* Task brief *
Reproduce exactly, with no other output, every line of the data below from the line containing "ATP + L-glutamate" to the end, inclusive.

* Given information *

Ubiquinone and other terpenoid-quinone biosynthesis in an organism or community that the file does not name
Subsystem of iLME620 (saranicolesousa/Project), a genome-scale metabolic model of an organism or community that the file does not name. It holds 8 reactions.

reaction | equation | compartment | EC | gene rule | PMID
chorismate hydroxymutase | chorismate <-> Isochorismate | unknownCompartment1 | 5.4.4.2 | - | -
2-succinyl-6-hydroxy-2,4-cyclohexadiene 1-carboxylate synthase | H+ + 2-Oxoglutarate + Isochorismate -> CO2 + 2-Succinyl-5-enolpyruvyl-6-hydroxy-3-cyclohexene-1-carboxylate | unknownCompartment1 | 2.2.1.9 | - | -
2-succinyl-6-hydroxy-2,4-cyclohexadiene-1-carboxylate synthase | 2-Succinyl-5-enolpyruvyl-6-hydroxy-3-cyclohexene-1-carboxylate -> Pyruvate + (1R,6R)-6-Hydroxy-2-succinylcyclohexa-2,4-diene-1-carboxylate | unknownCompartment1 | 4.2.99.20 | - | -
O-succinylbenzoate synthase | (1R,6R)-6-Hydroxy-2-succinylcyclohexa-2,4-diene-1-carboxylate -> H2O + 2-Succinylbenzoate | unknownCompartment1 | 4.2.1.113 | - | -
o-succinylbenzoate-CoA ligase | ATP + CoA + 2-Succinylbenzoate -> Diphosphate + AMP + O-Succinylbenzoyl-CoA | unknownCompartment1 | 6.2.1.26 | - | -
naphthoate synthase | O-Succinylbenzoyl-CoA -> CoA + 1,4-Dihydroxy-2-naphthoate | unknownCompartment1 | 4.1.3.36 | - | -
1,4-dihydroxy-2-naphthoate octaprenyltransferase | H+ + all-trans-Octaprenyl diphosphate + 1,4-Dihydroxy-2-naphthoate -> Diphosphate + CO2 + 2-Demethylmenaquinone | unknownCompartment1 | 2.5.1.74 | - | -
ubiquinone/menaquinone biosynthesis methyltransferase | S-Adenosyl-L-methionine + 2-Demethylmenaquinone -> H+ + Menaquinone + S-Adenosyl-L-homocysteine | unknownCompartment1 | 2.1.1.163 | - | -
soybeangeorge (diCenzo-Lab/011_2023_Soybean_FBA): glutathione biosynthesis
Organism: an organism or community that the file does not name
3 reactions and 8 genes.
The model file names no subsystems; reactions are grouped by the subsystem or pathway that their identifiers have in BiGG, VMH, KEGG or MetaCyc.

1. gamma-L-Glutamyl-L-cysteine:glycine ligase (ADP-forming)
   ATP + GLY c + L-GAMMA-GLUTAMYLCYSTEINE c => H+ + GLUTATHIONE c + phosphate + ADP  (cytosol)
   Genes: GN7V-61335 or GN7V-57965 or GN7V-41154 or GN7V-59554

2. L-Glutamate:L-cysteine gamma-ligase (ADP-forming)
   ATP + L-glutamate + CYS p => H+ + phosphate + ADP + L-GAMMA-GLUTAMYLCYSTEINE p  (plastid)
   Genes: GN7V-42793 or GN7V-51445 or GN7V-54360 or GN7V-59722

3. gamma-L-Glutamyl-L-cysteine:glycine ligase (ADP-forming)
   ATP + GLY p + L-GAMMA-GLUTAMYLCYSTEINE p => H+ + phosphate + glutathione + ADP  (plastid)
   Genes: GN7V-61335 or GN7V-57965 or GN7V-41154 or GN7V-59554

* Answer *
   ATP + L-glutamate + CYS p => H+ + phosphate + ADP + L-GAMMA-GLUTAMYLCYSTEINE p  (plastid)
   Genes: GN7V-42793 or GN7V-51445 or GN7V-54360 or GN7V-59722

3. gamma-L-Glutamyl-L-cysteine:glycine ligase (ADP-forming)
   ATP + GLY p + L-GAMMA-GLUTAMYLCYSTEINE p => H+ + phosphate + glutathione + ADP  (plastid)
   Genes: GN7V-61335 or GN7V-57965 or GN7V-41154 or GN7V-59554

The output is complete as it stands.